Five great reads (4/24/2025)
Five sharp takes: GTM hustle, AI-era quality, platform power, metric myths, and OKRs that actually guide work.
Engineering Success in a Technical Startup (Gil Dibner)
Why deeply technical founders stall at $10 M ARR: most are “sleepwalkers” who underestimate GTM. Dibner maps the journey from sleepwalker → humble learner → all-rounder and says the unlock is a top-1 % sales-DNA transfusion. Treat GTM as just another engineering problem—then iterate, hire, and measure until it hums. (link)

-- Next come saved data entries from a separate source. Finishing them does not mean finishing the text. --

Glycerophospholipid Metabolism in an organism or community that the file does not name
Subsystem of mmc11 (pvilaca/metabolicmodels), a genome-scale metabolic model of an organism or community that the file does not name. It holds 9 reactions and 19 genes.

1. gpsA, EC 1.1.1.94
   Dihydroxyacetone phosphate + Nicotinamide adenine dinucleotide phosphate-reduced + H ⇌ Glycerol 3-phosphate + Nicotinamide adenine dinucleotide phosphate-oxidized  (cytoplasm)
   Genes: xccb100_0225

2. plsB, EC 2.3.1.15
   Acetyl-CoA + Glycerol 3-phosphate → 1-hexadecanoyl-sn-glycerol 3-phosphate + CoA + H  (cytoplasm)
   Genes: xccb100_4340

3. plsC, EC 2.3.1.51
   1-hexadecanoyl-sn-glycerol 3-phosphate + 0.14 tetradecanoyl-[acyl-carrier protein] + 0.86 hexadecanoyl-[acyl-carrier protein] + octadecanoyl-[acyl-carrier protein] → 0.02 1,2-dihexadec-9-enoyl-sn-glycerol 3-phosphate  (cytoplasm)
   Genes: (xccb100_0198) or (xccb100_0250) or (xccb100_0535) or (xccb100_4203)

4. cdsA, EC 2.7.7.41
   CTP + 1,2-dihexadec-9-enoyl-sn-glycerol 3-phosphate + H → Diphosphate + CDP-1,2-dioctadecanoylglycerol  (cytoplasm)
   Genes: (xccb100_0536) or (xccb100_2928)

5. cls, EC 2.7.8.-
   Phosphatidylglycerol + CDP-1,2-dioctadecanoylglycerol → cardiolipin + CMP  (cytoplasm)
   Genes: (xccb100_0016) or (xccb100_0196) or (xccb100_0315) or (xccb100_1455) or (xccb100_4221)

6. pssA, EC 2.7.8.8
   L-Serine + CDP-1,2-dioctadecanoylglycerol → phosphatidylserine(Ecoli) + CMP + H  (cytoplasm)
   Genes: (xccb100_2020) or (xccb100_3714)

7. psd, EC 4.1.1.65
   phosphatidylserine(Ecoli) + H → phosphatidylethanolamine + CO2  (cytoplasm)
   Genes: xccb100_1607

8. pgsA, EC 2.7.8.11
   CDP-1,2-dioctadecanoylglycerol → Phosphatidylglycerophosphate + CMP  (cytoplasm)
   Genes: (xccb100_0529) or (xccb100_2066)

9. pgpB, EC 3.1.3.-
   Phosphatidylglycerophosphate [cytoplasm] + H2O [extra_organism] → Phosphatidylglycerol [cytoplasm] + p [cytoplasm]
   Genes: xccb100_2482
Exchange and demand reactions in Mycoplasmoides pneumoniae 39443
Subsystem of 1263761.3 (emmamglass/PATHGENN), a genome-scale metabolic model of Mycoplasmoides pneumoniae 39443. It holds 49 reactions.

Boundary reactions, cytosol, both ways: Oxalate; Lumichrome; (3E)-2-oxohex-3-enedioate; Nitrate; Sulfate; Formate; CO2; Pimelate; Acetate.
Boundary reactions, extracellular, both ways: L-Proline; Mn2+; L-Threonine; L-Tryptophan; K+; L-Alanine; HYXN; Pyridoxol; Na+; L-Lysine; L-Cysteine; Uracil; BIOT; Ca2+; Riboflavin; Cl-; L-Tyrosine; L-Isoleucine; L-Leucine; Nicotinamide; L-Serine; Thyminose; L-Histidine; L-Arginine; PAN; Co2+; Mg; Fe2+; L-Aspartate; L-Methionine; Folate; L-Valine; Phosphate; L-Asparagine; L-Glutamine; L-Glutamate; Glycine; L-Phenylalanine; D-Glucose.
Boundary reactions, cytosol, leaves the system: Biomass.
anteiso-branched-chain fatty acid biosynthesis in an organism or community that the file does not name
Subsystem of SRR22360822_bin.23 (ParkinsonLab/Chicken_microbiome), a genome-scale metabolic model of an organism or community that the file does not name. It holds 4 reactions and 2 genes.

1. L-Leucine:2-oxoglutarate aminotransferase, EC 2.6.1.42
   2-Oxoglutarate + L-Leucine <-> L-Glutamate + 4MOP  (cytosol)
   Genes: k141_159496_585_1544
   KEGG R01090; MetaNetX MNXR96229

2. L-Valine:2-oxoglutarate aminotransferase, EC 2.6.1.42
   2-Oxoglutarate + L-Valine <-> L-Glutamate + 3-Methyl-2-oxobutanoate  (cytosol)
   Genes: k141_159496_585_1544
   KEGG R01214; MetaNetX MNXR96230

3. L-Isoleucine:2-oxoglutarate aminotransferase, EC 2.6.1.42
   2-Oxoglutarate + L-Isoleucine <-> L-Glutamate + 3MOP  (cytosol)
   Genes: k141_159496_585_1544
   KEGG R02199; MetaNetX MNXR96228

4. Dodecanoyl-[acyl-carrier-protein] hydrolase, EC 3.1.2.21
   H2O + Dodecanoyl-ACP -> H+ + ddca + ACP  (cytosol)
   Genes: k141_62211_994_3177
   KEGG R04014; MetaNetX MNXR108591

Genes: k141_159496_585_1544, k141_62211_994_3177
Glycine, serine and threonine metabolism in an organism or community that the file does not name
Subsystem of BC07_35 (blhansen/GEM_method_review), a genome-scale metabolic model of an organism or community that the file does not name. It holds 3 reactions and 1 gene.
The model file names no subsystems; reactions are grouped by the subsystem or pathway that their identifiers have in BiGG, VMH, KEGG or MetaCyc.

1. glycine oxidase, perixosomal (GLYOp), EC 1.4.3.19, 1.4.3.3
   glycine + H2O + dioxygen -> glyoxylate + hydrogen peroxide + ammonium  (peroxisome)

2. 2-Oxobutanoate dehydrogenase, cytosolic (OBDHc)
   2-oxobutanoate + coenzyme A(4-) + NAD(1-) -> CO2 + NADH(2-) + propionyl-CoA(4-)  (cytoplasm)

3. serine-pyruvate aminotransferase (irreversible), peroxisomal (SPTix), EC 2.6.1.51
   pyruvate + L-serine -> L-alanine + 3-hydroxypyruvate  (peroxisome)
   Genes: HGNC:341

The AI Quality Coup (Julie Zhuo)
AI is now table-stakes; when anyone can spin up a “Ghibli-fied” selfie, quality shifts to what’s still rare—story, craft, proprietary feedback loops, and first-mover use cases. Zhuo argues that teams who treat AI like oxygen—but chase freshness, not imitation—will keep the edge. A reminder that in 2025, differentiation starts after the model. (link)
Demystifying Platform Product Management (Ibrahim Bashir & Waqas Sheikh)
Platform PMs rarely get the spotlight, yet every technical product runs on the plumbing they design. Bashir and Sheikh unpack the role—capabilities, experience, extensibility, economics—and explain why platform PMs must balance portfolio trade-offs, speak both code and commerce, and mediate org-wide priorities. In an AI-everywhere world, their behind-the-scenes craft is as critical as any outward-facing roadmap. (link)
Your Product Team Doesn’t Need a “North Star Metric” (Ravi Mehta)
I’ve been on a strategy kick lately, so Mehta’s take felt like validation: reducing strategy to one KPI is a trap. He proposes a North Star Strategy—a succinct narrative of the outcome you’re chasing, backed by a few context-specific metrics. From Apple’s iPhone leap to Tinder’s “good-match” dilemma, he shows vision > vanity numbers. (link)
Make OKRs Drive Decisions, Not Spreadsheets (Tim Herbig)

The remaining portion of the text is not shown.